Terminado o alcatrão, entramos em linha reta pela direita num lugarejo onde sobem altos muros de pedra, sobre os quais se mantêm de pé os ferros das ramadas. Formam sobre as nossas cabeças uma armação quadrangular. Estamos na terra batida. As fontes de luz rareiam, mas aumentam em contrapartida as bátegas de névoa e com elas o doce cantar da água. Brota do alto, do cano enferrujado que sobressai de uma pedra talhada, espécie de fontanário, sobre um tanque encalacrado entre as paredes de duas casas antigas; depois flui constante ao longo de estreitos canais formados no meio de compridas lajes paralelas. À superfície nada-lhe uma cama de musgo e nenúfares. Um recanto antigo, palco noutros tempos de idílios entre lavradores e belas moças com cântaros à cabeça.

O cão conhece o caminho. Embrenha-se já na mata, num pequeno bosque que precisamos de atravessar. Galgo a pedra que divide as propriedades, no ponto de interseção dos quatro pontos cardeais. Outrora chamavam-lhe portelo de cão, aonde acorriam almas inquietas com o braseiro dos defumadouros com que exorcizavam maus-olhados e bruxedos. O som da água vai-se tornando mais distante, substituído pelo quebrar dos galhos debaixo das botas. Preciso de avançar com a lanterna em riste para não tropeçar nos sulcos profundos desenhados pela chuva na terra ou para evitar os destroços de carvalhos, faias e olmos. Há raízes emergindo, nodando formas bizarras, serpenteando o fino carreiro por onde paulatinamente nos perdemos…
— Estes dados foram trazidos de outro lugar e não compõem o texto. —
- 1-hexadecanoyl-sn-glycerol 3-phosphate + Palmitoyl-ACP (n-C16:0ACP) -> acyl carrier protein + 1,2-dihexadecanoyl-sn-glycerol 3-phosphate in the cytosol. 1-hexadecanoyl-sn-glycerol 3-phosphate O-acyltransferase (n-C16:0) (EC 2.3.1.51), encoded by ST398NM02_RS06160.
- 1-hexadecanoyl-sn-glycerol 3-phosphate + H2O -> Glycerol 3-phosphate + H+ + Hexadecanoate (n-C16:0) in the cytosol. Lysophospholipase L1 (2-acylglycerophosphotidate, n-C16:0) (EC 3.1.1.5), encoded by ST398NM02_RS06335 or ST398NM02_RS16410.
- Glycerol 3-phosphate + cis-hexadec-9-enoyl-[acyl-carrier protein] (n-C16:1) -> 1-hexadec-9-enoyl-sn-glycerol 3-phosphate + acyl carrier protein in the cytosol. glycerol-3-phosphate acyltransferase (C16:1) (EC 2.3.1.15), encoded by ST398NM02_RS11390 and ST398NM02_RS06585.
- 1-hexadec-9-enoyl-sn-glycerol 3-phosphate + cis-hexadec-9-enoyl-[acyl-carrier protein] (n-C16:1) -> acyl carrier protein + 1,2-dihexadec-9-enoyl-sn-glycerol 3-phosphate in the cytosol. 1-hexadec-7-enoyl-sn-glycerol 3-phosphate O-acyltransferase (n-C16:1) (EC 2.3.1.51), encoded by ST398NM02_RS06160.
- CTP + H+ + 1,2-dihexadec-9-enoyl-sn-glycerol 3-phosphate -> CDP-1,2-dihexadec-9-enoylglycerol + Diphosphate in the cytosol. CDP-diacylglycerol synthetase (n-C16:1) (EC 2.7.7.41), encoded by ST398NM02_RS13615.
- CDP-1,2-dihexadec-9-enoylglycerol + Glycerol 3-phosphate -> CMP + H+ + Phosphatidylglycerophosphate (dihexadec-9-enoyl, n-C16:1) in the cytosol. Phosphatidylglycerol synthase (n-C16:1) (EC 2.7.8.5), encoded by ST398NM02_RS13505.
- 1-hexadec-9-enoyl-sn-glycerol 3-phosphate + H2O -> Glycerol 3-phosphate + H+ + Hexadecenoate (n-C16:1) in the cytosol. Lysophospholipase L1 (2-acylglycerophosphotidate, n-C16:1) (EC 3.1.1.5), encoded by ST398NM02_RS06335 or ST398NM02_RS16410.
- Glycerol 3-phosphate + Octadecanoyl-ACP (n-C18:0ACP) -> 1-octadecanoyl-sn-glycerol 3-phosphate + acyl carrier protein in the cytosol. glycerol-3-phosphate acyltransferase (C18:0) (EC 2.3.1.15), encoded by ST398NM02_RS11390 and ST398NM02_RS06585.
- 1-octadecanoyl-sn-glycerol 3-phosphate + Octadecanoyl-ACP (n-C18:0ACP) -> acyl carrier protein + 1,2-dioctadecanoyl-sn-glycerol 3-phosphate in the cytosol. 1-octadecanoyl-sn-glycerol 3-phosphate O-acyltransferase (n-C18:0) (EC 2.3.1.51), encoded by ST398NM02_RS06160.
- H2O + 1,2-dioctadecanoyl-sn-glycerol 3-phosphate -> 1,2-Diacyl-sn-glycerol (dioctadecanoyl, n-C18:0) + phosphate in the cytosol. Phosphatidate phosphatase (n-C18:0) (EC 3.1.3.4), no gene assigned.
- 1,2-Diacyl-sn-glycerol (dioctadecanoyl, n-C18:0) + ATP -> ADP + H+ + 1,2-dioctadecanoyl-sn-glycerol 3-phosphate in the cytosol. diacylglycerol kinase (n-C18:0) (EC 2.7.1.107), encoded by ST398NM02_RS05430.
- 1-octadecanoyl-sn-glycerol 3-phosphate + H2O -> Glycerol 3-phosphate + H+ + octadecanoate (n-C18:0) in the cytosol. Lysophospholipase L1 (2-acylglycerophosphotidate, n-C18:0) (EC 3.1.1.5), encoded by ST398NM02_RS06335 or ST398NM02_RS16410.
- Glycerol 3-phosphate + cis-octadec-11-enoyl-[acyl-carrier protein] (n-C18:1) -> 1-octadec-11-enoyl-sn-glycerol 3-phosphate + acyl carrier protein in the cytosol. glycerol-3-phosphate acyltransferase (C18:1) (EC 2.3.1.15), encoded by ST398NM02_RS11390 and ST398NM02_RS06585.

Nilo fareja, corre com euforia, dispensando os rigores da visão. Estamos no meio do silêncio e do negrume. Nenhuma casa ou luz humana se vislumbra ao redor. Por momentos apago a lanterna. O frio é intenso, físico, atravessa-me os ossos, ascende em colunas de nevoeiro desde o regato mais ao fundo. Como num sonho, sinto-me entregue ao reino das sombras e dos elementos. Observo o céu. Perco-me na amplitude das constelações que se revelam num recamado de metal argênteo. Libertas do ruído de outras candeias menores, as constelações chegam em cachos cósmicas, poalhas suspensas no firmamento como pequenos cristais sobre um tapete negro de veludo. Sempre me pareceram mais limpas e lídimas as estrelas nestes meses do gelo.

Alarmado ou apenas curioso, Nilo regressa. Convida-me a prosseguir jornada. O bafo que lhe sai da boca é veemente. Espanta-se da minha quietude, do meu êxtase, da ausência de movimento. A lua, reduzida a uma fímbria de claridade, atravessa a silhueta óssea das árvores. Em algum momento das nossas vidas já vimos algo parecido. Doem-me as extremidades dos dedos e do nariz. Como num sonho sinistro, imagino o abraço monstruoso destas assombrações, do esqueleto formado pela articulação de todos os ramos descarnados procurando agarrar-me e reduzir-me à escravidão de criança surpreendida pelas criaturas da noite. Um arrepio devolve-me ao tempo e ao espaço.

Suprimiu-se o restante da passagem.